Esses três elementos formadores (português, índio, negro) aparecem inter-relacionados em obras que abordam o tópico seguinte, isto é, quais foram as características da sociedade que eles constituíram no Brasil, sob a liderança absoluta do português. A primeira que indicarei é Casa grande e senzala (1933), de Gilberto Freyre. O tempo passou (quase setenta anos), as críticas se acumularam, as pesquisas se renovaram e este livro continua vivíssimo, com os seus golpes de gênio e a sua escrita admirável – livre, sem vínculos acadêmicos, inspirada como a de um romance de alto voo. Verdadeiro acontecimento na história da cultura brasileira, ele veio revolucionar a visão predominante, completando a noção de raça (que vinha norteando até então os estudos sobre a nossa sociedade) pela de cultura; mostrando o papel do negro no tecido mais íntimo da vida familiar e do caráter do brasileiro; dissecando o relacionamento das três raças e dando ao fato da mestiçagem uma significação inédita. Cheio de pontos de vista originais, sugeriu entre outras coisas que o Brasil é uma espécie de prefiguração do mundo futuro, que será marcado pela fusão inevitável de raças e culturas.

Sobre o mesmo tópico (a sociedade colonial fundadora) é preciso ler também Formação do Brasil contemporâneo, Colônia (1942), de Caio Prado Júnior, que focaliza a realidade de um ângulo mais econômico do que cultural. É admirável, neste outro clássico, o estudo da expansão demográfica que foi configurando o perfil do território – estudo feito com percepção de geógrafo, que serve de base física para a análise das atividades econômicas (regidas pelo fornecimento de gêneros requeridos pela Europa), sobre as quais Caio Prado Júnior engasta a organização política e social, com articulação muito coerente, que privilegia a dimensão material. 
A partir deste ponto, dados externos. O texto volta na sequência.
Pathway: Two-component system - Pseudoblastomonas marina
KEGG pathway bmaa02020
Organism: Pseudoblastomonas marina (Prokaryotes > Bacteria > Alphaproteobacteria > Pseudoblastomonas)
Class: Environmental Information Processing > Signal transduction

Interactions and regulation (reference wiring, genes placed by orthology)
Orthophosphate is linked to T8S45_00175 [phoR] (relation type not given).
T8S45_00175 [phoR] activates phoB/T8S45_00170 [phoB] by phosphorylation.
T8S45_02365 [cusR] induces expression of T8S45_10275 [cusC], T8S45_10260 [cusF], T8S45_10270 [cusB] and T8S45_10265 [cusA].
Potassium cation activates T8S45_01150 [kdpD].
T8S45_01150 [kdpD] activates T8S45_01145 [kdpE] by phosphorylation.
T8S45_13340 [glnD] activates T8S45_08080 [glnB].
Nitrogen is linked to T8S45_04040 [ntrY] (relation type not given).
T8S45_04040 [ntrY] activates T8S45_04045 [ntrX] by phosphorylation.
Hydrogen is linked to the complex of T8S45_05995 [hupU] + T8S45_05990 [hupV] (relation type not given).
T8S45_02080 [chvG] activates T8S45_02085 [chvI] by phosphorylation.
The complex of T8S45_13435 [cheA] + T8S45_03775 [mcp]/T8S45_09145 [mcp] + T8S45_13430 [cheW] activates T8S45_13425 [cheY] and cheB/T8S45_00105 [cheBR] by phosphorylation.
cheB/T8S45_00105 [cheBR] inhibits T8S45_03775 [mcp]/T8S45_09145 [mcp] by demethylation.
T8S45_13415 [cheR]/T8S45_00105 [cheBR] activates T8S45_03775 [mcp]/T8S45_09145 [mcp] by methylation.
T8S45_10755 [divK] indirectly inhibits T8S45_02715 [cckA].
T8S45_02715 [cckA] activates T8S45_00710 [chpT] by phosphorylation.
T8S45_00710 [chpT] inhibits T8S45_02775 [cpdR] by phosphorylation.
T8S45_00710 [chpT] activates T8S45_10685 [ctrA] by phosphorylation.
Oxygen is linked to T8S45_07035 [fixL] (relation type not given).
T8S45_07035 [fixL] activates T8S45_00305 [fixJ]/T8S45_07040 [fixJ] by phosphorylation.
flgM inhibits fliA.

Genes
T8S45_00175: ATP-binding protein [K07636; EC 2.7.13.3]
phoB (T8S45_00125): phosphate regulon transcriptional regulator PhoB [K07657]
T8S45_00170: response regulator transcription factor [K07657]
T8S45_00685: alkaline phosphatase D family protein [K01113; EC 3.1.3.1]
T8S45_12815: alkaline phosphatase D family protein [K01113; EC 3.1.3.1]
T8S45_00150: substrate-binding domain-containing protein [K02040]
T8S45_01000: Do family serine endopeptidase [K04771; EC 3.4.21.107]
T8S45_02365: response regulator transcription factor [K07665]
T8S45_10275: TolC family protein [K07796]
T8S45_10260: copper-binding protein [K07810]
T8S45_10270: efflux RND transporter periplasmic adaptor subunit [K07798]
T8S45_10265: efflux RND transporter permease subunit [K07787]
T8S45_12320: flagellin [K02406]
T8S45_12325: flagellin [K02406]
T8S45_12330: flagellin [K02406]
fliA (T8S45_12315): RNA polymerase sigma factor FliA [K02405]
motA (T8S45_12220): flagellar motor stator protein MotA [K02556]
T8S45_12280: MotA/TolQ/ExbB proton channel family protein [K02556]
T8S45_01150: ATP-binding protein [K07646; EC 2.7.13.3]
T8S45_01145: response regulator transcription factor [K07667]
T8S45_11955: COX15/CtaA family protein [K02259; EC 1.17.99.9]
dnaA (T8S45_00800): chromosomal replication initiator protein DnaA [K02313]
T8S45_02080: stimulus-sensing domain-containing protein [K14980; EC 2.7.13.3]
T8S45_02085: response regulator transcription factor [K14981]
T8S45_09635: CoA ester lyase [K01644; EC 4.1.3.34]
T8S45_04845: Flp family type IVb pilin [K02651]
T8S45_04850: Flp family type IVb pilin [K02651]
cpaB (T8S45_08235): Flp pilus assembly protein CpaB [K02279]
T8S45_08240: type II and III secretion system protein family protein [K02280]
T8S45_08250: pilus assembly protein CpaE [K02282]
T8S45_06550: CpaF family protein [K02283; EC 7.4.2.8]
T8S45_08255: type II secretion system F family protein [K12510]
T8S45_08260: type II secretion system F family protein [K12511]
T8S45_13340: [protein-PII] uridylyltransferase [K00990; EC 2.7.7.59]
T8S45_08080: P-II family nitrogen regulator [K04751]
glnA (T8S45_08085): type I glutamate--ammonia ligase [K01915; EC 6.3.1.2]
T8S45_04040: ATP-binding protein [K13598; EC 2.7.13.3]
T8S45_04045: sigma-54 dependent transcriptional regulator [K13599]
T8S45_04385: acetyl-CoA C-acyltransferase [K00626; EC 2.3.1.9]
T8S45_12495: acetyl-CoA C-acetyltransferase [K00626; EC 2.3.1.9]
rpoN (T8S45_13120): RNA polymerase factor sigma-54 [K03092]
T8S45_05995: hydrogenase [K23548; EC 1.12.99.6]
T8S45_05990: nickel-dependent hydrogenase large subunit [K23549; EC 1.12.99.6]
T8S45_06000: sigma-54 dependent transcriptional regulator [K19641]
T8S45_13415: CheR family methyltransferase [K00575; EC 2.1.1.80]
T8S45_00105: chemotaxis protein CheB [K13924; EC 2.1.1.80, 3.1.1.61]
T8S45_03775: methyl-accepting chemotaxis protein [K03406]
T8S45_09145: methyl-accepting chemotaxis protein [K03406]
T8S45_13430: chemotaxis protein CheW [K03408]
T8S45_13435: chemotaxis protein CheA [K03407; EC 2.7.13.3]
T8S45_13425: response regulator [K03413]
cheB (T8S45_13420): chemotaxis-specific protein-glutamate methyltransferase CheB [K03412; EC 3.1.1.61, 3.5.1.44]
T8S45_10755: response regulator [K11443]
T8S45_02715: response regulator [K13587; EC 2.7.13.3]
T8S45_00710: histidine phosphotransferase family protein [K13588]
T8S45_10685: response regulator transcription factor [K13584]
T8S45_02775: response regulator [K13589]
T8S45_07035: PAS domain S-box protein [K14986; EC 2.7.13.3]
T8S45_00305: LuxR C-terminal-related transcriptional regulator [K14987]
T8S45_07040: response regulator [K14987]
T8S45_12425: sigma-54 dependent transcriptional regulator [K10941]
T8S45_12335: sigma-54 dependent transcriptional regulator [K10943]
T8S45_05385: crotonase/enoyl-CoA hydratase family protein [K13816]
T8S45_07850: glutaminase [K01425; EC 3.5.1.2]
petA (T8S45_11135): ubiquinol-cytochrome c reductase iron-sulfur subunit [K00411; EC 7.1.1.8]
T8S45_11130: cytochrome b/b6 [K00412]
T8S45_11125: cytochrome c1 [K00413]
T8S45_09950: c-type cytochrome [K08738]
ccoN (T8S45_05530): cytochrome-c oxidase, cbb3-type subunit I [K00404; EC 7.1.1.9]
ccoO (T8S45_05525): cytochrome-c oxidase, cbb3-type subunit II [K00405]
T8S45_05520: cbb3-type cytochrome c oxidase subunit 3 [K00407]
ccoP (T8S45_05515): cytochrome-c oxidase, cbb3-type subunit III [K00406]
T8S45_14095: cytochrome ubiquinol oxidase subunit I [K00425; EC 7.1.1.7]
cydB (T8S45_14090): cytochrome d ubiquinol oxidase subunit II [K00426; EC 7.1.1.7]
T8S45_11895: TolC family outer membrane protein [K12340]
T8S45_05435: XrtA/PEP-CTERM system exopolysaccharide export protein [K01991]
T8S45_11535: polysaccharide biosynthesis/export family protein [K01991]
T8S45_04700: low molecular weight protein-tyrosine-phosphatase [K25307; EC 3.1.3.48]
wecB (T8S45_11560): UDP-N-acetylglucosamine 2-epimerase (non-hydrolyzing) [K01791; EC 5.1.3.14]
wecC (T8S45_11555): UDP-N-acetyl-D-mannosamine dehydrogenase [K02472; EC 1.1.1.336]
flgM (T8S45_12295): flagellar biosynthesis anti-sigma factor FlgM [K02398]
T8S45_08295: acetyl-CoA C-acetyltransferase [K00632; EC 2.3.1.16]
T8S45_12645: acetyl-CoA C-acyltransferase [K00632; EC 2.3.1.16]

Caracterizada a sociedade colonial, o tema imediato é a independência política, que leva a pensar em dois livros de Oliveira Lima: D. João VI no Brasil (1909) e O movimento da Independência (1922), sendo que o primeiro é das maiores obras da nossa historiografia. No entanto, prefiro indicar um outro, aparentemente fora do assunto: A América Latina, Males de origem (1905), de Manuel Bonfim. Nele a independência é de fato o eixo, porque, depois de analisar a brutalidade das classes dominantes, parasitas do trabalho escravo, mostra como elas promoveram a separação política para conservar as coisas como eram e prolongar o seu domínio. Daí (é a maior contribuição do livro) decorre o conservadorismo, marca da política e do pensamento brasileiro, que se multiplica insidiosamente de várias formas e impede a marcha da justiça social. Manuel Bonfim não tinha a envergadura de Oliveira Lima, monarquista e conservador, mas tinha pendores socialistas que lhe permitiram desmascarar o panorama da desigualdade e da opressão no Brasil (e em toda a América Latina).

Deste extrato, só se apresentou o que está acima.